El Heraldo

Amor pobre

En febrero de este año El Espectador contó la historia de una menor de trece años de la etnia embera-chamí que quedó embarazada de su novio de 26. Lo llamó “historia de amor”. La niña acudió al hospital San Juan de Dios, de Riosucio, donde las directivas de este centro hospitalario comunicaron a la Fiscalía la posible comisión del delito de acceso carnal agravado con menor de 14 años. Leonardo Gañán Gañán, gobernador del resguardo indígena de San Lorenzo, pidió, sin suerte, que el caso fuera remitido a la justicia indígena, bajo cuyas reglas no hay ningún delito pues, según la niña y su madre, las relaciones sexuales fueron consentidas... El novio de la menor terminó en la cárcel y emprendió una batalla jurídica “para evitar que la justicia ‘occidental’ arrasara con los usos, costumbres, tradiciones de su etnia y desconociera el derecho indígena de juzgar a los suyos cuando incurrían en conductas calificadas delictivas por el resto de la sociedad”.

La tutela llegó a la Corte Constitucional, que finalmente remitió el caso a la justicia indígena después de escuchar testimonios de lideresas de la comunidad embera-chamí que decían que “en su etnia es frecuente que las niñas de 12 a 15 años formen pareja con hombres mayores. Que es normal que a esas edades las muchachas contraigan matrimonio. Que cuando una mujer indígena tiene su primera menstruación, culturalmente significa que puede concebir y no está sujeta a restricciones para tener pareja. Que, inclusive, se conocen casos de niñas embarazadas entre los 7 y los 9 años”.

Es increíble que estos testimonios sirvieran de argumento a favor de la prevalencia de la justicia indígena en este caso. En lo que va del año, se han presentado al Consejo Superior de la Judicatura alrededor de 50 casos para dirimir competencias entre justicia ordinaria e indígena sobre hechos de abuso sexual a menores en comunidades indígenas. Eso es entre uno y dos casos por semana. El asunto presenta un grave problema de salud para las niñas de estas comunidades que empiezan a ser consideradas como mujeres adultas después de su primera menstruación, que hoy en día puede llegar entre los 9 y 12 años. Los embarazos a edad temprana son peligrosos, y su frecuencia va de la mano de los índices de la mortalidad materna y mortalidad infantil (ambas, pues hablamos de niñas-madre). De cada mil niños y niñas indígenas entre 0 y 5 años, 250 mueren al año y el 60% nace y se cría por debajo del peso normal. Las niñas indígenas, además, sufren otro tipo de amenazas a su salud. En Colombia hay 16 comunidades indígenas que practican la mutilación genital en mujeres, algo que con frecuencia pone en peligro sus vidas y que atenta contra todo tipo de derechos fundamentales, incluido el libre desarrollo de la personalidad.
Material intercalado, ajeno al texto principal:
* 1-(5'-Phosphoribosyl)-5-amino-4-(N-succinocarboxamide)-imidazole <=> 1-(5'-Phosphoribosyl)-5-amino-4-imidazolecarboxamide. 1-(5'-Phosphoribosyl)-5-amino-4-(N-succinocarboxamide)-imidazole <=> Fumarate + 1-(5'-Phosphoribosyl)-5-amino-4-imidazolecarboxamide (R04559, EC 4.3.2.2). Catalysed by adenylosuccinate lyase: purB (KP014_06745).
* 1-(5'-Phosphoribosyl)-5-amino-4-imidazolecarboxamide <=> 1-(5'-Phosphoribosyl)-5-formamido-4-imidazolecarboxamide. 10-Formyltetrahydrofolate + 1-(5'-Phosphoribosyl)-5-amino-4-imidazolecarboxamide <=> Tetrahydrofolate + 1-(5'-Phosphoribosyl)-5-formamido-4-imidazolecarboxamide (R04560, EC 2.1.2.3). Catalysed by phosphoribosylaminoimidazolecarboxamide formyltransferase / IMP cyclohydrolase: purH, KP014_14645.
* 5'-Phosphoribosylglycinamide <=> 5'-Phosphoribosyl-N-formylglycinamide. Formate + ATP + 5'-Phosphoribosylglycinamide <=> ADP + Orthophosphate + 5'-Phosphoribosyl-N-formylglycinamide (R06974, EC 6.3.1.21). Catalysed by phosphoribosylglycinamide formyltransferase 2: purT (KP014_21985).
* 2-Octaprenyl-6-methoxy-1,4-benzoquinone <=> 2-Octaprenyl-3-methyl-6-methoxy-1,4-benzoquinone. 2-Octaprenyl-6-methoxy-1,4-benzoquinone + S-Adenosyl-L-methionine <=> 2-Octaprenyl-3-methyl-6-methoxy-1,4-benzoquinone + S-Adenosyl-L-homocysteine (R04990). Catalysed by demethylmenaquinone methyltransferase / 2-methoxy-6-polyprenyl-1,4-benzoquinol methylase: KP014_22340.
* meso-2,3-Butanediol <=> (R)-Acetoin. meso-2,3-Butanediol + NAD+ <=> (R)-Acetoin + NADH + H+ (R10505, EC 1.1.1.-). Catalysed by meso-butanediol dehydrogenase / (S,S)-butanediol dehydrogenase / diacetyl reductase: KP014_24895.
* Links Sinigrin and Sinigrin-6-phosphate. Sinigrin + Protein N(pi)-phospho-L-histidine <=> Sinigrin-6-phosphate + Protein histidine (R13791, EC 2.7.1.-). Catalysed by beta-glucoside PTS system EIICBA component: KP014_13225, KP014_13800.
* UDP-glucose <=> D-Glucose 1-phosphate. UTP + D-Glucose 1-phosphate <=> Diphosphate + UDP-glucose (R00289, EC 2.7.7.9). Catalysed by UTP--glucose-1-phosphate uridylyltransferase: galU (KP014_00565), galU (KP014_08250).
* D-Fructose <=> D-Fructose 6-phosphate. ATP + D-Fructose <=> ADP + D-Fructose 6-phosphate (R00760, EC 2.7.1.4). Catalysed by fructokinase: KP014_11855, KP014_13200.
* Sucrose <=> D-Fructose. Sucrose + H2O <=> D-Fructose + D-Glucose (R00801, EC 3.2.1.20, 3.2.1.26). Catalysed by alpha-glucosidase: KP014_01435, KP014_06020, KP014_06095, KP014_06100, KP014_10740, KP014_12850, KP014_13305, KP014_16370; beta-fructofuranosidase: KP014_05870, KP014_07965, KP014_08930, KP014_24400, KP014_26705.
* (S)-3-Methyl-2-oxopentanoic acid + Enzyme N6-(lipoyl)lysine <=> [Dihydrolipoyllysine-residue (2-methylpropanoyl)transferase] S-(2-methylbutanoyl)dihydrolipoyllysine + CO2 (R04225, EC 1.2.4.4). Catalysed by 2-oxoisovalerate dehydrogenase E1 component subunit alpha: KP014_22830; 2-oxoisovalerate dehydrogenase E1 component subunit beta: KP014_22825.
* Enzyme N6-(dihydrolipoyl)lysine + NAD+ <=> Enzyme N6-(lipoyl)lysine + NADH + H+ (R07618, EC 1.8.1.4). Catalysed by dihydrolipoyl dehydrogenase: lpdA.
* Sinigrin-6-phosphate + H2O <=> Allyl isothiocyanate + Sulfate + D-Glucose 6-phosphate (R13792, EC 3.2.1.86). Catalysed by 6-phospho-beta-glucosidase: ascB (KP014_13230), ascB (KP014_13805), KP014_13960.

Other genes on the map:
* ppdK (KP014_08800): pyruvate, phosphate dikinase [K01006; EC 2.7.9.1]
* plsX (KP014_16705): phosphate acyltransferase PlsX [K03621; EC 2.3.1.274]
* aguB (KP014_04825): N-carbamoylputrescine amidase [K12251; EC 3.5.1.53]

Modules complete in this genome:
* Lysine biosynthesis, DAP aminotransferase pathway, aspartate => lysine (M00527)
* Valine/isoleucine biosynthesis, pyruvate => valine / 2-oxobutanoate => isoleucine (M00019)
* Cysteine biosynthesis, serine => cysteine (M00021)
* Shikimate pathway, phosphoenolpyruvate + erythrose-4P => chorismate (M00022)
* Riboflavin biosynthesis, plants and bacteria, GTP => riboflavin/FMN/FAD (M00125)
* C10-C20 isoprenoid biosynthesis, bacteria (M00364)
* Histidine biosynthesis, PRPP => histidine (M00026)
* Pantothenate biosynthesis, valine/L-aspartate => pantothenate (M00119)
* Threonine biosynthesis, aspartate => homoserine => threonine (M00018)
* C5 isoprenoid biosynthesis, non-mevalonate pathway (M00096)
* Leucine biosynthesis, 2-oxoisovalerate => 2-oxoisocaproate (M00432)
* Heme biosynthesis, archaea, siroheme => heme (M00847)
* dTDP-L-Rha biosynthesis, Glc-1P => dTDP-L-Rha (M00793)

Related pathways:
* Glycolysis / Gluconeogenesis; Citrate cycle (TCA cycle); Pentose phosphate pathway; Ascorbate and aldarate metabolism; Ubiquinone and other terpenoid-quinone biosynthesis; Arginine biosynthesis; Purine metabolism; Alanine, aspartate and glutamate metabolism; Glycine, serine and threonine metabolism; Monobactam biosynthesis; Cysteine and methionine metabolism; Valine, leucine and isoleucine degradation; Valine, leucine and isoleucine biosynthesis; Lysine biosynthesis; Carbapenem biosynthesis; Histidine metabolism; Tryptophan metabolism; Phenylalanine, tyrosine and tryptophan biosynthesis; Novobiocin biosynthesis; Cyanoamino acid metabolism; Starch and sucrose metabolism; Streptomycin biosynthesis; Polyketide sugar unit biosynthesis; Acarbose and validamycin biosynthesis; Glycerophospholipid metabolism; Glyoxylate and dicarboxylate metabolism; Butanoate metabolism; Riboflavin metabolism; Pantothenate and CoA biosynthesis; Porphyrin metabolism; Terpenoid backbone biosynthesis; Biosynthesis of various antibiotics; Biosynthesis of various plant secondary metabolites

Si bien es loable querer conservar las tradiciones y costumbres de nuestros pueblos indígenas, ninguna tradición que vaya en contra de los derechos humanos es justificable. Si por costumbre fuera, las mujeres que “vivimos bajo la justicia de occidente” no podríamos votar, y los maridos aún podrían violar a sus esposas como si fueran “de su propiedad”. Por lo general una niña de trece o menos no está preparada para tomar decisiones informadas sobre su sexualidad. Habrá excepciones, claro, pero en este caso la delimitación arbitraria es necesaria para proteger a la mayoría. Un embarazo le quita a las niñas la oportunidad de pensar y desarrollar un plan de vida, y esta oportunidad debe ser extensiva a todas las niñas de Colombia. El embarazo adolescente es un perpetuador de pobreza, no es ninguna historia de amor.